The girl in the painting is a combination of this warrior’s daughter and myself. I was naked in the dream and a female, facing this huge ghost-stag. The dream came while I was reading Hanta Yo by Ruth Beebe Hill. Maybe that book was the beginning of my Native American obsession. Who knows? I am a crazy dreamer. But that wonderful book turned me on to the rich spiritual life that the Dakota people lived. I identified with it so completely that I dreamed myself into their culture. I was also struck by the manner in which a Native American culture handles education. The grandfather is in charge of the boy’s learning. He teaches by story-telling. Here you see the grandfather in Sky Lodge teaching his grandson. The girls would learn very different things from their mothers and grandmothers.

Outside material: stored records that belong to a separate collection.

Organism: Pseudomonas mosselii. Proteins placed by automatic annotation (unreviewed entries).

Sub-pathway: (S)-dihydroorotate from bicarbonate
Step 1 of 3: carbamoyl-phosphate synthase (glutamine-hydrolyzing) (EC 6.3.5.5); glutaminase (EC 3.5.1.2). Genes: carA (FEM01_21520, A0A5R8YMJ2)
  hydrogencarbonate + L-glutamine + 2 ATP + H2O = carbamoyl phosphate + L-glutamate + 2 ADP + phosphate + 2 H(+) [RHEA:18633]
  L-glutamine + H2O = L-glutamate + NH4(+) [RHEA:15889]
Step 1 of 3: carbamoyl-phosphate synthase (glutamine-hydrolyzing) (EC 6.3.5.5); carbamoyl-phosphate synthase (ammonia) (EC 6.3.4.16). Genes: carB (FEM01_21515, A0A5R8YP11)
  hydrogencarbonate + L-glutamine + 2 ATP + H2O = carbamoyl phosphate + L-glutamate + 2 ADP + phosphate + 2 H(+) [RHEA:18633]
  hydrogencarbonate + NH4(+) + 2 ATP = carbamoyl phosphate + 2 ADP + phosphate + 2 H(+) [RHEA:18029]
Step 2 of 3: aspartate carbamoyltransferase (EC 2.1.3.2). Genes: pyrB (FEM01_09830, A0A5R8Z921)
  carbamoyl phosphate + L-aspartate = N-carbamoyl-L-aspartate + phosphate + H(+) [RHEA:20013]
Step 3 of 3: dihydroorotase (EC 3.5.2.3). Genes: pyrC (FEM01_19595, A0A5R8YQT5)
  (S)-dihydroorotate + H2O = N-carbamoyl-L-aspartate + H(+) [RHEA:24296]

Sub-pathway: orotate from (S)-dihydroorotate (quinone route)
Step 1 of 1: dihydroorotate dehydrogenase (quinone) (EC 1.3.5.2). Genes: pyrD (FEM01_18630, A0A5R8YUS5)
  (S)-dihydroorotate + a quinone = orotate + a quinol [RHEA:30187]

Sub-pathway: UMP from orotate
Step 1 of 2: orotate phosphoribosyltransferase (EC 2.4.2.10). Genes: pyrE (FEM01_17175, A0A5R8YV16)
  orotidine 5'-phosphate + diphosphate = orotate + 5-phospho-alpha-D-ribose 1-diphosphate [RHEA:10380]
Step 2 of 2: orotidine-5'-phosphate decarboxylase (EC 4.1.1.23). Genes: pyrF (FEM01_11130, A0A5R8Z784)
  orotidine 5'-phosphate + H(+) = UMP + CO2 [RHEA:11596]

Pathway: UMP biosynthesis via de novo pathway (pyrimidine metabolism) in Pseudomonas mosselii.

I am also entranced by the life of the people expressed in dance and ritual. Dance has deeper meaning than we white guys normally assign to it. Dances could be magical. Of course, the notion of a “rain dance” is the result of too much simplification in movie scripts and ignorant popular white culture. Dance could connect you to the Earth, the Sky, and the Spirit World. That’s what this most recent Paffooney shows.
So, you can see, I don’t really understand the concept of moderation when it comes to my obsessions in the world of colored pencil art. Hanta Yo! Clear the Way! In a sacred manner I come!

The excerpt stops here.